Consequently, some computer experts suggest that it is not possible to conclude that either open source or closed source software is inherently more secure or more cost efficient.
[edit] Intellectual Property Rights
Intellectual property rights, including copyrights, patents and trade secrets, present another possible set of concerns with respect to open source software. Although a particular computer program may be designated as open source, it remains possible that an owner of intellectual property rights may seek to enforce those rights against open source software developers and users.[4]
In addition, open source software is ordinarily accompanied by a license that requires users to maintain the program as open source.[5] Some commentators have expressed concern that these licenses may overreach, converting proprietary programs into open source software even if only a portion of that program was derived from an open source original.[6] Others have suggested that open source licenses may not be legally enforceable, which would allow users to obtain and assert intellectual property rights pertaining to software that was initially distributed as open source.[7]
[edit] Alleged "Viral" Nature of Open Source Software
Certain open source licenses have sometimes been described as "viral" in character.[8] Some individual open source licenses require that the terms of that license apply automatically to each copy of the software, as well as to any modified versions.[9] Some observers have expressed concerns regarding situations where a programmer, perhaps unknowingly, incorporates some open source code into a larger software package. In these circumstances, the open source portion of the software could "contaminate" the entire [[program. As a result, even though the publisher intended that the program be proprietary, it may be instead be distributed as the open source license stipulates.[10] In this way, the open source software component would trump any intellectual property rights that the publisher hoped to claim.
Whether a particular open source software is potentially "viral" or not depends upon the individual terms of the accompanying open source license. Some commentators have stated that the Free Software Foundation's GPL is one example of a potentially "viral" license.[11] Under the GPL, anyone who uses or modifies the software must, upon further distributing that software or a modification of that software, make the source code fully available to the public, free of any proprietary interest. This limitation prevents the software written and distributed under the GPL from being subject to intellectual property rights. As a result, the GPL maintains the "open" nature of the open source code by allowing users to modify and redistribute the software, but requiring that such modifications be made available to anyone under the terms of the GPL.
Notably, under certain conditions the GPL allows users to incorporate open source-derived computer programs into proprietary software packages without subjecting the entire package to the GPL.[12] According to the Free Software Foundation, in order to avoid the imposition of the GPL upon the entire program, software publishers "must make sure that the free and non-free programs communicate at arms length, that they are not combined in a way that would make them effectively a single program."[13]

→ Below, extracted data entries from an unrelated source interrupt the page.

Paper: PMC9630310
Source: Rummagene, which extracts columns of genes from supplementary tables. Genes are given as human symbols even where the study used another organism, and not in the table's order.

Column: 41467_2022_34320_MOESM6_ESM.xlsx-SuppFigure3-Unnamed_3
Column: oncotarget-07-15885-s002.xls-Herba_Ephedrae-Symbol
Caption: our previous study [34], putative targets of WTD were predicted using the drugCIPHER-CS [35] (**Supplementary Table S1**)
Genes (1294): A2M AADAT AANAT AARS1 ABAT ABCA1 ABCA3 ABCA6 ABCB1 ABCB11 ABCB8 ABCC1 ABCC3 ABCC5 ABCC9 ABCG2 ABL1 ABL2 ACAA1 ACACA ACACB ACAD8 ACADS ACADSB ACAT1 ACCS ACE ACHE ACO2 ACOT13 ACOX1 ACP1 ACP3 ACP5 ACSL1 ACSL3 ACSL4 ACSS2 ACTA1 ACTR2 ACTR3 ACVR1 ACY1 ACY3 ADA ADAM28 ADAM33 ADAMTS5 ADCY1 ADCY2 ADCY5 ADCYAP1 ADH1A ADH4 ADH6 ADH7 ADI1 ADK ADORA1 ADORA2A ADRA1A ADRA1B ADRA1D ADRA2A ADRA2B ADRA2C ADRB1 ADRB2 ADRB3 ADSS1 ADSS2 AGTR1 AGTR2 AGXT2 AHR AKR1A1 AKR1B1 AKR1C1 AKR1C2 AKR1C3 AKR1D1 AKT1 AKT2 ALAD ALAS2 ALB ALDH1A1 ALDH1A2 ALDH1L1 ALDH2 ALDH3A1 ALDH3A2 ALDH3B1 ALDH5A1 ALDH7A1 ALKBH2 ALOX15 ALOX5 ALPL AMBP AMHR2 AMPD1 AMY2A AMY2B ANPEP ANTXR2 ANXA1 ANXA3 AOC1 AOC3 AOX1 APCS APOA2 APOE APOH APOM APP APRT AQP1 AQP4 AR ARAF ARF1 ARF6 ARG1 ARL5B ARPC2 ARPC5 ARSA ASGR2 ASIC1 ASIC2 ASL ASS1 ATIC ATOX1 ATP1A1 ATP2A1 ATP5F1A ATP5F1B ATP5F1C ATP5F1D ATP6V1B2 ATP6V1C1 ATP7A ATP7B AURKA AVPR1A AVPR1B AVPR2 AZGP1 B3GAT1 B4GALT2 BACE1 BAG1 BCAT1 BCAT2 BCHE BCL2 BDKRB2 BGLAP BHMT BMP2 BPHL BPI BPNT1 BRAF BTK C1QA C1QB C1QC C1R C1S C5 C8G CA12 CA2 CA8 CACNA1A CACNA1B CACNA1C CACNA1D CACNA1F CACNA1G CACNA1H CACNA1I CACNA1S CACNA2D1 CACNB2 CAD CALCR CALR CALY CAMK2A CAMK2B CAMK2G CAMK4 CAMP CANT1 CANX CAPN1 CAPNS1 CASP1 CASP7 CASR CAST CAT CBS CCKAR CCKBR CCL20 CCND1 CCT3 CD2 CD209 CD33 CD3D CD4 CD46 CD52 CD55 CD59 CD80 CD86 CDA CDC25B CDC42 CDH5 CDIPT CDK1 CDK16 CDK4 CDK5 CDK6 CDK7 CDK8 CDK9 CEACAM1 CEL CELA1 CES1 CFD CFL1 CFTR CGA CHD1 CHI3L1 CHM CHRM1 CHRM2 CHRM3 CHRM4 CHRM5 CHRNA2 CHRNA3 CHRNB1 CHRNB4 CHRND CHUK CKB CKMT2 CLCNKA CLK1 CLK3 CLPP CLPS CMA1 CNR1 CNR2 COL3A1 COMP COMT COPG1 COX4I1 COX5A COX5B COX6B1 COX6C COX7A1 COX7B COX7C COX8A COXFA4L2 CP CPA1 CPE CPQ CPT1A CPT2 CRABP1 CRABP2 CRAT CREB1 CREBBP CRH CROT CRP CRYBB2 CRYZ CS CSF1R CSF2RA CSF3R CSK CSNK1G1 CSNK2A2 CTH CTLA4 CTNNA1 CTNNB1 CTRB1 CTSB CTSD CTSF CTSG CTSH CTSK CTSL CTSS CTSV CUBN CXCR1 CXCR4 CYB5R3 CYC1 CYCS CYP11A1 CYP11B1 CYP11B2 CYP17A1 CYP19A1 CYP1A1 CYP1A2 CYP1B1 CYP24A1 CYP27B1 CYP2A6 CYP2B6 CYP2C8 CYP2E1 CYP2J2 CYP2R1 CYP3A4 CYP3A43 CYP3A5 CYP3A7 CYP51A1 CYTH2 CYTH3 DAO DAPP1 DARS1 DBH DBI DCN DCPS DCXR DDAH2 DDC DDR1 DDX39B DDX6 DGKA DGKD DGKG DGUOK DHCR7 DHODH DHRS11 DHRS4 DLG4 DMC1 DMPK DNASE1 DNMT1 DOT1L DPP4 DPP6 DRD1 DRD2 DRD3 DRD4 DUSP23 DUSP6 DUT DYRK1A ECE1 ECH1 ECI1 ECI2 EDNRA EDNRB EEA1 EFNB2 EGFR EGLN2 EGLN3 ELANE ELN ENO2 ENOPH1 EPHB2 EPN1 EPOR EPX ERBB2 ERI1 ESR1 ESR2 ESRRA ESRRG ETFDH EXTL2 F10 F11 F13A1 F2 F2R F3 F5 F7 F8 F9 FAAH FABP1 FABP3 FABP4 FABP6 FABP7 FADS1 FAH FARS2 FASN FCER1A FCGR2A FCGR2B FCGR3A FCGR3B FDPS FDX1 FECH FFAR1 FGA FGB FGF1 FGF2 FGF9 FGFR1 FGFR2 FGFR3 FGFR4 FGG FHIT FKBP1B FKBP3 FKBP4 FNTA FNTB FPR1 FTL FURIN FXYD2 FYN G6PD GAA GABBR2 GABRA1 GABRB2 GABRB3 GABRR1 GAD1 GAD2 GALE GAPDHS GART GATB GBA1 GCGR GCH1 GCK GDF5 GDI1 GET3 GFER GFPT2 GFRA1 GGACT GGCX GGPS1 GHR GHRHR GJA1 GLA GLDC GLO1 GLP1R GLP2R GLRA2 GLRB GLRX GLT6D1 GLUL GLYAT GM2A GNAI1 GNAS GNAT1 GNB1 GNG2 GNGT1 GNMT GNPDA1 GNRHR GOT1 GP1BA GPHN GPT GPT2 GPX1 GPX2 GPX7 GRB2 GRIA1 GRIA2 GRIA4 GRIK1 GRIN1 GRIN2A GRIN2B GRIN2D GRIN3A GRIN3B GRK2 GRK3 GRM1 GRM2 GRM3 GRM4 GRM5 GRM8 GSK3B GSN GSPT1 GSR GSTA1 GSTA2 GSTA3 GSTA4 GSTK1 GSTO2 GUCA1A GUK1 GUSB GYG1 GZMB HAGH HAO1 HARS1 HBB HBG1 HCK HCN2 HDAC1 HDAC2 HDAC3 HDAC4 HDAC7 HDAC8 HDAC9 HEXB HGF HGS HIBADH HIBCH HIF1A HLA-DQA2 HLCS HMGB1 HMGCL HMGCR HMGCS1 HMOX2 HNF1A HNF4A HNF4G HNMT HPGDS HPN HPRT1 HRAS HRH2 HRH3 HRH4 HSD11B1 HSD17B1 HSD17B11 HSD17B2 HSD17B4 HSD17B7 HSD17B8 HSD3B2 HSP90AB1 HSP90B1 HSPA1A HSPA5 HSPA8 HSPG2 HTR1A HTR2A HTR2B HTR2C HTR4 HTR7 IARS1 IDE IDH3G IFNAR1 IFNB1 IFNGR2 IGF1 IGF1R IGF2R IGFBP3 IGFBP7 IKBKB IL11RA IL12B IL1B IL2RA IL3 IL5 IL6R IMPDH1 INPP1 INPP5B INS INSR IRAK1 IRAK4 ISG20 ISYNA1 ITGA2B ITGA4 ITGAL ITGAV ITGB1 ITGB3 ITGB4 ITK ITPA ITPKA ITPR1 JAK2 JUN KARS1 KAT2B KAT5 KCNA1 KCNA4 KCND2 KCND3 KCNH2 KCNH7 KCNJ3 KCNJ5 KCNJ6 KCNJ8 KCNMA1 KCNN1 KCNN2 KCNN3 KCNQ1 KCNQ2 KDM5D KDR KIF1A KIF5B KIT KLK1 KLK6 KLK7 KRAS KRT7 KYAT1 KYAT3 KYNU LALBA LAP3 LARS1 LARS2 LCK LCMT1 LCMT2 LCN2 LCT LDHA LDHAL6B LGALS1 LGALS3 LGALS9 LHCGR LIG3 LIPF LMAN1 LPA LPL LRAT LRP1 LRP2 LSM6 LSS LTA LTA4H LTF LY96 LYN LYZ M6PR MAN1B1 MAN2A1 MAOA MAOB MAP2 MAP2K1 MAPK1 MAPK10 MAPK14 MAPK8 MAPK9 MASP2 MB MBL2 MCFD2 MDH1 MDH2 MDM2 MDP1 ME1 ME2 ME3 MED1 MERTK MET METAP1 MGST1 MGST2 MGST3 MIF MIP MME MMP1 MMP11 MMP12 MMP13 MMP14 MMP15 MMP26 MMP9 MOCOS MR1 MRTFA MS4A1 MSMO1 MSRB1 MSRB2 MT-CO2 MT-CO3 MT-ND2 MT-ND3 MTAP MTHFD1 MTHFR MTNR1A MTNR1B MTOR MTTP MVK MYH11 MYH14 MYH7 MYL6B MYO1D NAE1 NAGA NAGS NAMPT NARS1 NARS2 NAT1 NAT2 NCAN NCOA1 NCOA2 NCOA5 NCR1 NDUFAB1 NDUFB10 NDUFB3 NDUFV2 NEK2 NEU1 NFE2L1 NFKB1 NFKB2 NID1 NISCH NIT1 NMT1 NOS1 NOS2 NPC1L1 NPR1 NPR2 NPR3 NPY NQO1 NQO2 NR0B1 NR1H2 NR1H3 NR1H4 NR1I2 NR1I3 NR3C1 NR3C2 NR5A1 NRIP1 NRP1 NSDHL NT5E NTRK1 NTRK2 NUDT9 OAS1 ODC1 OGFOD2 OPN4 OPRD1 OPRK1 OPRL1 OPRM1 ORM1 OTC OXCT1 OXT OXTR P2RY2 P4HB PAEP PAFAH1B1 PAFAH1B3 PAH PAM PANX1 PAPOLA PAPSS1 PARK7 PARP1 PARS2 PCBD1 PCK1 PCSK1 PCSK2 PCYT1A PCYT1B PDC PDE11A PDE2A PDE3A PDE3B PDE4A PDE4B PDE4C PDE4D PDE5A PDE6G PDE6H PDE8A PDE9A PDGFRB PDK4 PDPK1 PDXDC1 PDXK PEBP1 PECR PF4 PFKFB4 PFN1 PFN2 PGAM2 PGD PGF PGGT1B PGK1 PGLYRP3 PGR PHYH PIK3C3 PIK3CA PIK3CD PIK3CG PIK3R1 PIK3R3 PIM1 PIN1 PIPOX PITPNA PKIA PKLR PKM PLA2G10 PLA2G1B PLA2G2A PLA2G2D PLA2G7 PLAT PLAU PLAUR PLCD1 PLD1 PLD2 PLEKHA1 PLG PLIN3 PLOD2 PLPBP PMS2 PNLIP PNLIPRP2 PNP PNPO POLA1 POLA2 POLE2 POLE4 POLK PON1 PON3 POU5F1 PPA1 PPARA PPARD PPARG PPCDC PPIF PPIH PPP1CA PPP2CA PPP2CB PPP2R1A PPP2R2A PPP2R5C PPP3CA PPP3R1 PPP3R2 PPP5C PPT1 PRDX2 PRDX5 PRDX6 PREP PRKACA PRKAR1A PRKCD PRKCI PRMT1 PRNP PROC PROCR PROS1 PROZ PRSS1 PRSS2 PRSS3 PRTN3 PSMB2 PSMB3 PSMD1 PSMD2 PSPH PTGER1 PTGER2 PTGER3 PTGFR PTGIR PTGR1 PTGS1 PTGS2 PTH1R PTK2 PTK2B PTPN1 PTPN4 PTPRE PTS PVR PYGL PYGM QDPR QPCT RAB11A RAB5A RAB7A RAB9A RABGGTA RABGGTB RAC1 RAE1 RAF1 RALA RAMP1 RAMP2 RAMP3 RAN RAP1GAP RAP2A RARA RARB RARG RB1 RBP1 RBP2 RBP3 RBP4 RBP5 RCVRN RDH11 RDH14 RDH5 REG1A REN RENBP RET RETN RHEB RHO RHOA RHOB RIDA RLBP1 RNASE2 RNASE4 RNGTT RORA RORB RPL10L RPL11 RPL19 RPL23 RPL26L1 RPS6KA1 RPS6KA5 RRM2 RRM2B RTCB RTN4R RXRA RXRB RXRG RYR1 S100A12 S100A2 S100A4 S100A6 S100B S100P SCN10A SCN1A SCN2A SCN4A SCN4B SCN5A SCN9A SCNN1A SCNN1B SCNN1D SCNN1G SCPEP1 SCTR SDC2 SDHA SDHB SDHC SDHD SDSL SEC14L2 SEC14L3 SEC14L4 SELE SELP SEPSECS SERPINA1 SERPINA5 SERPINA6 SERPINA7 SERPINB2 SERPINB3 SERPINB6 SERPINC1 SERPIND1 SERPINE1 SETD7 SFTPD SGPL1 SHBG SHMT1 SI SIGLEC1 SIGLEC7 SIGMAR1 SIRT3 SIRT5 SKP1 SLC10A1 SLC12A3 SLC12A4 SLC12A5 SLC15A1 SLC15A2 SLC16A2 SLC16A3 SLC16A5 SLC16A6 SLC16A8 SLC18A2 SLC19A3 SLC1A7 SLC22A11 SLC22A3 SLC22A5 SLC22A6 SLC22A7 SLC22A8 SLC25A18 SLC25A20 SLC25A29 SLC25A32 SLC25A4 SLC2A1 SLC31A1 SLC35D1 SLC44A1 SLC44A2 SLC4A10 SLC4A4 SLC4A8 SLC51A SLC6A1 SLC6A2 SLC6A3 SLC6A4 SLC6A5 SLC6A9 SLC7A2 SLC7A8 SLC8A1 SLC9A1 SLCO1A2 SLCO2A1 SLCO3A1 SMAD2 SMARCA5 SMO SMPD1 SMPD3 SNAP25 SNU13 SNX3 SOAT1 SOAT2 SOD1 SOD2 SPTBN1 SQLE SRC SRM SRPK2 SST SSTR1 SSTR2 SSTR5 ST14 STAT5B STK17B STMN4 STS SULT1A1 SULT1E1 SULT2A1 SULT2B1 SUMF2 SUOX SV2A SYK SYN1 SYT1 SYT2 SYTL4 TACR1 TAOK2 TAP1 TAS1R2 TAT TCN1 TCN2 TDO2 TF TFPI TGFB1 TGFBR1 TGM1 TGM4 TH THBD THBS1 THRA THRB TLR2 TLR4 TLR9 TNF TNFRSF1A TNFRSF1B TNFSF11 TNNC2 TOP1 TOP2A TOP2B TP53 TPH1 TPK1 TPMT TRAPPC1 TRAPPC2 TRAPPC3 TRAPPC4 TRAPPC5 TRAPPC6A TRAPPC6B TREM1 TRIM13 TRPV1 TSHR TSPO TST TTPA TTR TUB TUBA1A TUBA1B TUBB1 TUBB2B TUBD1 TUBE1 TUFM TYMS TYRO3 UAP1 UBA1 UBB UBE2D2 UGCG UGT2B17 UMPS UNG UPP1 UPP2 UQCR10 UQCR11 UQCRC1 UQCRC2 UQCRFS1 UQCRQ VAMP1 VAMP2 VARS1 VCAN VCP VDAC3 VDR VIM VKORC1 VLDLR VTN VWF WARS2 WAS XRCC4 YARS1 YARS2 YES1 YWHAE ZAP70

The Free Software Foundation offers as an example the combination of an editor program and a shell program." To expand upon this illustration, suppose that an editor program executes textual commands typed by the user. A shell, or user interface program, might provide a graphical, menu-driven interface so that the user doesn't have to memorize the text commands. The editor could be a proprietary program. The shell might have been developed for individuals who did not wish to learn the text commands, and distributed under the GPL. As the editor can work independently of the shell in this example, the proprietary nature of the editor would be maintained even though the shell was subject to the GPL.72
The functional separation of proprietary and open source software provides one avenue for avoiding the broad application of an open source license to an entire software product. Some observers believe, however, that conformity with this exception imposes substantial compliance burdens. For example, attorneys James A. Harvey and Todd S. McClelland state:
- It is therefore a good practice to advise clients with respect to procedures
designed to segregate software that can be licensed as proprietary from that which must be distributed under an open source license. Developing and maintaining procedures to implement these administrative tasks can be very difficult in complex development environments."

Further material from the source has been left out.